Five countries sent military observers: Azerbaijan, Kazakhstan, Oman, Pakistan, and South Africa. The presence of Oman and Pakistan stood out. Both maintain defense ties with Washington. Both chose to watch three of America’s chief strategic rivals rehearse tactics designed, at least in part, to complicate the operations of U.S. submarines and carrier strike groups that patrol the same waters.
What happened during the drills
Russian and Chinese warships entered Iranian territorial waters specifically to participate. Official footage released by Tehran showed coordinated surface maneuvers, gunnery practice, helicopter sorties, and formation sailing across the exercise box. Iranian state media and military spokespeople framed the drills as contributions to regional security, anti-piracy cooperation, and protection of commercial shipping. Moscow and Beijing echoed those themes, calling the exercises defensive and routine.
But the centerpiece was anti-submarine warfare. The three navies practiced search patterns and coordinated surface-ship movements consistent with tracking and prosecuting undersea targets. China’s participation with a frigate configured for ASW work was particularly notable. Beijing operates several modern frigate classes optimized for towed-array sonar and embarked anti-submarine helicopters, including the widely exported Type 054A. While no official Chinese defense ministry statement has confirmed the exact hull or sensor suite deployed to the Gulf of Oman, the exercise’s stated focus on submarine hunting and the vessel’s reported role align with the capabilities of that class.
The geographic choice sharpened the signal. The Gulf of Oman is not a remote training range. It is the immediate approach to the Strait of Hormuz, where the U.S. Fifth Fleet, headquartered in Bahrain, maintains a near-constant presence. In 2024 and early 2025, U.S. carrier strike groups including the USS Abraham Lincoln and USS Harry S. Truman operated in and around the Arabian Sea and Gulf of Oman. Any coordinated anti-submarine capability tested in those waters has direct implications for American submarines transiting the strait and for the screening forces that protect carrier groups.
Why repetition matters more than any single drill
A one-off exercise can be dismissed as political theater.

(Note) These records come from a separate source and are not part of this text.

Paper: PMC9615159
Source: Rummagene, which extracts columns of genes from supplementary tables. Genes are given as human symbols even where the study used another organism, and not in the table's order.

Column: 13000_2022_Article_1268.nxml--Gene
Caption: positive, estrogen receptor (ER): negative, progesterone receptor (PgR): negative, and PAX8: negative (Fig. 3A–F). p**1**  Gene mutations in the tumor specimen detected by FoundationOneCDxTP53KELRB1RNF43PTENGNASPIK3CA
Genes (7): GNAS KEL PIK3CA PTEN RB1 RNF43 TP53
Paper: PMC4412973
Source: Rummagene, which extracts columns of genes from supplementary tables. Genes are given as human symbols even where the study used another organism, and not in the table's order.

Column: ajas-28-6-771.nxml--Neareat_gene
Genes (13): INPP5J, MVK, TAS2R1, GXYLT2, VARS2, OSBP2, ARL15, PPP4R2, CNTN3, PDZRN3, CCT5, SHQ1, RGS7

The Maritime Security Belt series is no longer a one-off. Reporting confirms the drills continued into 2025 as a new iteration, again near the Strait of Hormuz, while tensions between Tehran and Washington over Iran’s nuclear program and regional proxy conflicts remained high.
Navies that train together repeatedly develop something that single exercises cannot produce: interoperability. Shared communications protocols, compatible data formats, tactical trust between bridge crews who have watched each other maneuver under pressure. Each cycle gives the three fleets another opportunity to refine how they hand off a sonar contact from one ship to another, how they coordinate helicopter search grids, and how they deconflict weapons-release zones. Whether they have crossed the threshold from parallel operations to genuinely fused anti-submarine warfare is an open question, but the trajectory is clear, and each year of practice shortens the time they would need to adapt in a real crisis.
Iran’s own submarine fleet adds another layer. Tehran operates Russian-built Kilo-class diesel-electric submarines, domestically produced Fateh-class boats, and a fleet of Ghadir-class midget submarines designed for shallow-water operations in and around the strait. If Iran’s partners are practicing how to find and track submarines in these waters, they are also, implicitly, learning the acoustic environment that Iran’s own boats would exploit in a conflict. The knowledge cuts both ways.
What remains genuinely unclear
Several important details have not been disclosed by any participant. No primary defense ministry record has specified the anti-submarine tactics practiced, whether live torpedo firings or depth-charge drops occurred, or whether the three navies achieved integrated command-and-control capable of fusing sonar tracks from Russian, Chinese, and Iranian sensors into a single undersea picture. That kind of data-sharing is technologically and politically complex. Without access to exercise orders or communications logs, outside analysts cannot say whether the three navies merely sailed in proximity or actually practiced the tightly coupled coordination required to threaten a modern, quiet submarine.
The Pentagon has not publicly released an assessment of the exercises. U.S. Central Command has not commented on the proximity of the trilateral drills to American assets, and no authoritative public map has shown the exact distance between the exercise box and any U.S. submarine or carrier in the area. That silence could mean Washington views the drills as low-grade posturing. It could also mean the response is unfolding through classified channels, adjusted patrol patterns, or intensified exercises with Gulf partners. Neither interpretation can be confirmed from open reporting as of June 2026.
The five observer nations have not published their own after-action assessments. Whether their delegations watched live tactical phases or only attended ceremonial openings and closings is unknown. The distinction matters: observation of real-time ASW operations would represent a far deeper level of military transparency than a scripted port visit.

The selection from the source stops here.